--- Exercise material Enclosed Below ---
Mueller, R.; Babel, W. A critical analysis of kinetic data of 3-hexulosephosphate synthases. Michaelis-Menten or complex characteristics (1980), Z. Allg. Mikrobiol., 20, 325-333.
Organisms: Arthrobacter globiformis, Methylococcus capsulatus, Methylomonas aminofaciens, Methylomonas aminofaciens 77a, Methylomonas sp., Methylomonas sp. GBS, Methylomonas sp. GI33, Methylomonas sp. M15 / DSM 580, Pseudomonas oleovorans, Pseudomonas sp., Pseudomonas sp. W6
Substrates and products: D-ribulose 5-phosphate + formaldehyde -> D-arabino-hex-3-ulose 6-phosphate [Pseudomonas sp., Arthrobacter globiformis, Methylococcus capsulatus, Pseudomonas oleovorans, Methylomonas sp., Methylomonas aminofaciens, Pseudomonas sp. W6, Methylomonas sp. M15 / DSM 580, Methylomonas sp. GI33, Methylomonas aminofaciens 77a, Methylomonas sp. GBS]
KM: 0.059 mM for D-ribulose 5-phosphate [Methylomonas aminofaciens]; 0.081 mM for D-ribulose 5-phosphate [Methylomonas aminofaciens]; 0.083 mM for D-ribulose 5-phosphate [Methylococcus capsulatus]; 0.11 mM for D-ribulose 5-phosphate (crude extract) [Pseudomonas sp.]; 0.29 mM for formaldehyde [Methylomonas aminofaciens]; 0.49 mM for formaldehyde [Methylococcus capsulatus]; 0.74 mM for formaldehyde [Methylomonas aminofaciens]; 1.1 mM for formaldehyde [Methylomonas sp.]; 1.14 mM for formaldehyde (crude extract) [Pseudomonas sp.]; 1.6 mM for D-ribulose 5-phosphate [Methylomonas sp.]
Names used: 3-hexulosephosphate synthase [Pseudomonas sp., Arthrobacter globiformis, Methylococcus capsulatus, Pseudomonas oleovorans, Methylomonas sp., Methylomonas aminofaciens]; HPS [Pseudomonas sp., Arthrobacter globiformis, Methylococcus capsulatus, Pseudomonas oleovorans, Methylomonas sp., Methylomonas aminofaciens]

Yurimoto, H.; Kato, N.; Sakai, Y. Genomic organization and biochemistry of the ribulose monophosphate pathway and its application in biotechnology (2009), Appl. Microbiol. Biotechnol., 84, 407-416.
Organisms: Bacillus methanolicus, Bacillus methanolicus MGA3, Bacillus sp. (in: Bacteria), Bacillus subtilis, Brevibacillus brevis, Brevibacillus brevis S1, Methanocaldococcus jannaschii, Methanococcus, Methanosarcina sp., Methylococcus capsulatus, Methylomonas aminofaciens, Methylomonas aminofaciens 77a, Pyrococcus, Pyrococcus horikoshii, Salmonella, Staphylococcus, Thermococcus, Thermococcus kodakarensis, Methylobacillus flagellatus, Mycobacterium gastri, Mycobacterium gastri MB19
Protein: obligate methylotroph [Methylobacillus flagellatus]; facultative methylotroph [Mycobacterium gastri, Mycobacterium gastri MB19]
Natural substrates and products: D-ribulose 5-phosphate + formaldehyde <=> D-arabino-3-hexulose 6-phosphate [Brevibacillus brevis, Bacillus subtilis, Bacillus sp. (in: Bacteria), Methylococcus capsulatus, Bacillus methanolicus, Methanocaldococcus jannaschii, Methylobacillus flagellatus, Thermococcus kodakarensis, Pyrococcus, Methanosarcina sp., Methylomonas aminofaciens, Mycobacterium gastri, Salmonella, Thermococcus, Methanococcus, Staphylococcus, Brevibacillus brevis S1, Mycobacterium gastri MB19, Methylomonas aminofaciens 77a, Bacillus methanolicus MGA3]; D-ribulose 5-phosphate + formaldehyde <=> D-arabino-3-hexulose 6-phosphate (the apparent specific activity of the reverse reaction is approximately one-seventh of that of the forward reaction) [Pyrococcus horikoshii]
Metals and ions: Mg2+ [Brevibacillus brevis, Bacillus subtilis, Bacillus sp. (in: Bacteria), Methylococcus capsulatus, Bacillus methanolicus, Methanocaldococcus jannaschii, Methylobacillus flagellatus, Thermococcus kodakarensis, Pyrococcus, Methanosarcina sp., Methylomonas aminofaciens, Mycobacterium gastri, Salmonella, Thermococcus, Methanococcus, Staphylococcus]; Mn2+ [Brevibacillus brevis, Bacillus subtilis, Bacillus sp. (in: Bacteria), Methylococcus capsulatus, Bacillus methanolicus, Methanocaldococcus jannaschii, Methylobacillus flagellatus, Thermococcus kodakarensis, Pyrococcus, Methanosarcina sp., Methylomonas aminofaciens, Mycobacterium gastri, Salmonella, Thermococcus, Methanococcus, Staphylococcus]
Function: evolution (phylogenetic analysis) [Brevibacillus brevis, Bacillus subtilis, Bacillus sp. (in: Bacteria), Methylococcus capsulatus, Bacillus methanolicus, Methanocaldococcus jannaschii, Pyrococcus horikoshii, Methylobacillus flagellatus, Thermococcus kodakarensis, Pyrococcus, Methanosarcina sp., Methylomonas aminofaciens, Mycobacterium gastri, Salmonella, Thermococcus, Methanococcus, Staphylococcus]; physiological function (bifunctional enzyme) [Pyrococcus horikoshii]
Variants: in order to improve the rate of vanillin degradation by Burkholderia cepacia TM1, the hps and phi genes from Methylomonas aminofaciens 77a are heterologously expressed in strain TM1, the transformant strain constitutively produces active 3-hexulose-6-phosphate synthase and 6-phospho-3-hexuloisomerase enzymes and the degradation of vanillic acid and the growth yield are significantly improved [Methylomonas aminofaciens]; the hps and phi genes from the methylotrophic bacterium Mycobacterium gastri MB19 are introduced into tobacco. Both genes are expressed under the control of the tomato rbcS-3C promoter, and the gene products are targeted to the chloroplasts by artificially added transit peptide sequence, the expression of both genes in plants enhances the tolerance of the transgenic plant to formaldehyde and capability of eliminating environmental formaldehyde [Mycobacterium gastri]; the solvent-tolerant bacterium, Pseudomonas putida S12, is engineered to efficiently utilize methanol and formaldehyde as auxiliary substrates by introducing the hps and phi genes from the thermotolerant methylotrophic bacterium Bacillus brevis, by chemostat culture experiments using glucose and formaldehyde, the hps and phi-expressing strain shows both significantly improved cell mass and growth at higher formaldehyde concentrations than the control strain [Brevibacillus brevis]
Cloning: expression in Escherichia coli [Pyrococcus, Methanosarcina sp., Thermococcus]
Application: environmental protection (formaldehyde is thought to be the cause of sick house syndrome, transgenic plants harboring the ribulose monophosphate pathway could be useful to improve air pollution in the indoor environment) [Mycobacterium gastri]; synthesis (enzymatic preparation is suitable for the synthesis of sugars labeled with 13C at specific positions, enzymatic preparation of [1-13C]D-fructose-6-phosphate by using D-ribose-5 phosphate and [1-13C]-formaldehyde as substrates) [Methylomonas aminofaciens]
Names used: 3-hexulose-6-phosphate synthase [Brevibacillus brevis, Bacillus subtilis, Bacillus sp. (in: Bacteria), Methylococcus capsulatus, Bacillus methanolicus, Methanocaldococcus jannaschii, Pyrococcus horikoshii, Methylobacillus flagellatus, Thermococcus kodakarensis, Pyrococcus, Methanosarcina sp., Methylomonas aminofaciens, Mycobacterium gastri, Salmonella, Thermococcus, Methanococcus, Staphylococcus]; HPS [Brevibacillus brevis, Bacillus subtilis, Bacillus sp. (in: Bacteria), Methylococcus capsulatus, Bacillus methanolicus, Methanocaldococcus jannaschii, Pyrococcus horikoshii, Methylobacillus flagellatus, Thermococcus kodakarensis, Pyrococcus, Methanosarcina sp., Methylomonas aminofaciens, Mycobacterium gastri, Salmonella, Thermococcus, Methanococcus, Staphylococcus]

Song, Z.; Orita, I.; Yin, F.; Yurimoto, H.; Kato, N.; Sakai, Y.; Izui, K.; Li, K.; Chen, L. Overexpression of an HPS/PHI fusion enzyme from Mycobacterium gastri in chloroplasts of geranium enhances its ability to assimilate and phytoremediate formaldehyde (2010), Biotechnol. Lett., 32, 1541-1548.
Organisms: Mycobacterium gastri, Mycobacterium gastri MB19
Substrates and products: D-ribulose 5-phosphate + formaldehyde -> D-arabino-hex-3-ulose 6-phosphate [Mycobacterium gastri, Mycobacterium gastri MB19]
Cloning: 3-hexulose-6-phosphate synthase/6-phosphate-3-hexuloisomerase fusion enzyme from Mycobacterium gastri is expressed in chloroplasts of Pelargonium sp. [Mycobacterium gastri]
Names used: 3-hexulosephosphate synthase [Mycobacterium gastri]; HPS [Mycobacterium gastri]
Curated chemical-gene interactions, Comparative Toxicogenomics Database
Organism: Danio rerio

Interactions in context:
- the compound inhibits the reaction [[6-fluorotestosterone co-treated with Norgestrel] binds to and results in increased activity of AR protein] (PMID 33049310)
- the compound binds to and results in increased activity of ESR2A protein (PMID 33049310)
- the compound binds to and results in increased activity of ESR2B protein (PMID 33049310)
- the compound binds to and results in increased activity of THRB protein (PMID 33049310)

Compound: pronamide (MeSH C001059)
Mechanistic diagram of shared roles of CCR1 and CCL19 in COPD and H
Hub genes and common pathogenic mechanisms between COPD and H. pylori infection. Keying Li, et al. J Genet Eng Biotechnol. 2025 Dec;23(4). PMC12681789, F7

Mechanistic diagram of shared roles of CCR1 and CCL19 in COPD and H. pylori infection. In COPD, CCR1 activates chemokine signaling via Gi/o-type G proteins and mediates inflammation through the JAK/STAT3/NF-κB pathway. In H. pylori infection, CCR1 binds its ligand CCL3 to activate the JAK/STAT pathway, promoting pro-inflammatory cytokine secretion and exacerbating tissue damage. CCL19 recruits and directs CCR7-expressing inflammatory cells, facilitating their migration into the lungs in COPD, while in H. pylori infection, it regulates dendritic cell–mediated inflammatory recruitment. Together, CCR1 and CCL19 drive pathological progression in both diseases

Candidate Homo sapiens genes, from OCR of the figure and alias matching: COPD, CCR1, CCL3, CCR7, HP
- zinc protoporphyrin inhibits the reaction [[Cadmium results in increased lipid oxidation] which results in increased abundance of Malondialdehyde], in Kidney, Cell Line, Transformed (PMID 39025289)
- zinc protoporphyrin inhibits the reaction [Hemin inhibits the reaction [Lipopolysaccharides results in increased lipid oxidation]], in Lung (PMID 27830717)
- zinc protoporphyrin inhibits the reaction [Hemin inhibits the reaction [[Lipopolysaccharides results in increased lipid oxidation] which results in increased abundance of Malondialdehyde]], in Lung (PMID 27830717)
- zinc protoporphyrin inhibits the reaction [Tadalafil inhibits the reaction [Cisplatin results in increased lipid oxidation]], in Testis (PMID 32621855)
- zinc protoporphyrin inhibits the reaction [Tadalafil inhibits the reaction [[Cisplatin results in increased lipid oxidation] which results in increased abundance of Malondialdehyde]], in Testis (PMID 32621855)
- zinc protoporphyrin promotes the reaction [Lipopolysaccharides results in increased lipid oxidation], in Lung (PMID 27830717)
- zinc protoporphyrin promotes the reaction [Lipopolysaccharides results in increased lipid oxidation], in Macrophages, Alveolar, Cell Line (PMID 27830717)
- zinc protoporphyrin promotes the reaction [[Lipopolysaccharides results in increased lipid oxidation] which results in increased abundance of Malondialdehyde], in Lung (PMID 27830717)
- zinc protoporphyrin promotes the reaction [[Lipopolysaccharides results in increased lipid oxidation] which results in increased abundance of Malondialdehyde], in Macrophages, Alveolar, Cell Line (PMID 27830717)
- zinc protoporphyrin promotes the reaction [[[[Oxygen deficiency co-treated with Blood Glucose deficiency] co-treated with [Oxygen co-treated with Blood Glucose]] co-treated with Ethanol] results in increased lipid oxidation], in Liver (PMID 26747958)
- zinc protoporphyrin promotes the reaction [[[[[Oxygen deficiency co-treated with Blood Glucose deficiency] co-treated with [Oxygen co-treated with Blood Glucose]] co-treated with Ethanol] results in increased lipid oxidation] which results in increased abundance of Malondialdehyde], in Liver (PMID 26747958)
- zinc protoporphyrin results in decreased lipid oxidation, in Portal Vein (PMID 23525258)
- zinc protoporphyrin results in increased multicellular organismal iron ion homeostasis, in Liver (PMID 23525258)
- zinc protoporphyrin results in increased multicellular organismal iron ion homeostasis, in Spleen (PMID 23525258)
- zinc protoporphyrin results in increased multicellular organismal iron ion homeostasis, in Serum (PMID 23525258)
- zinc protoporphyrin inhibits the reaction [Tadalafil inhibits the reaction [Cisplatin results in increased negative regulation of flagellated sperm motility]], in Spermatozoa (PMID 32621855)
- zinc protoporphyrin inhibits the reaction [Tadalafil inhibits the reaction [Cisplatin results in increased negative regulation of organ growth]], in Testis (PMID 32621855)
- zinc protoporphyrin inhibits the reaction [Tadalafil inhibits the reaction [Cisplatin results in increased negative regulation of organ growth]], in Epididymis (PMID 32621855)
- Hemin inhibits the reaction [zinc protoporphyrin promotes the reaction [Lipopolysaccharides results in increased negative regulation of superoxide dismutase activity]], in Lung (PMID 27830717)
- zinc protoporphyrin inhibits the reaction [Hemin inhibits the reaction [Lipopolysaccharides results in increased negative regulation of superoxide dismutase activity]], in Lung (PMID 27830717)
- zinc protoporphyrin promotes the reaction [Lipopolysaccharides results in increased negative regulation of superoxide dismutase activity], in Lung (PMID 27830717)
--- End of Enclosed Exercise material ---
■ **Task description**
Reproduce every line of the entries above, unchanged, from the very first one down to and including the line containing "Organisms: Arthrobacter globiformis, Methylococcus".

■ **Task output**
Mueller, R.; Babel, W. A critical analysis of kinetic data of 3-hexulosephosphate synthases. Michaelis-Menten or complex characteristics (1980), Z. Allg. Mikrobiol., 20, 325-333.
Organisms: Arthrobacter globiformis, Methylococcus capsulatus, Methylomonas aminofaciens, Methylomonas aminofaciens 77a, Methylomonas sp., Methylomonas sp. GBS, Methylomonas sp. GI33, Methylomonas sp. M15 / DSM 580, Pseudomonas oleovorans, Pseudomonas sp., Pseudomonas sp. W6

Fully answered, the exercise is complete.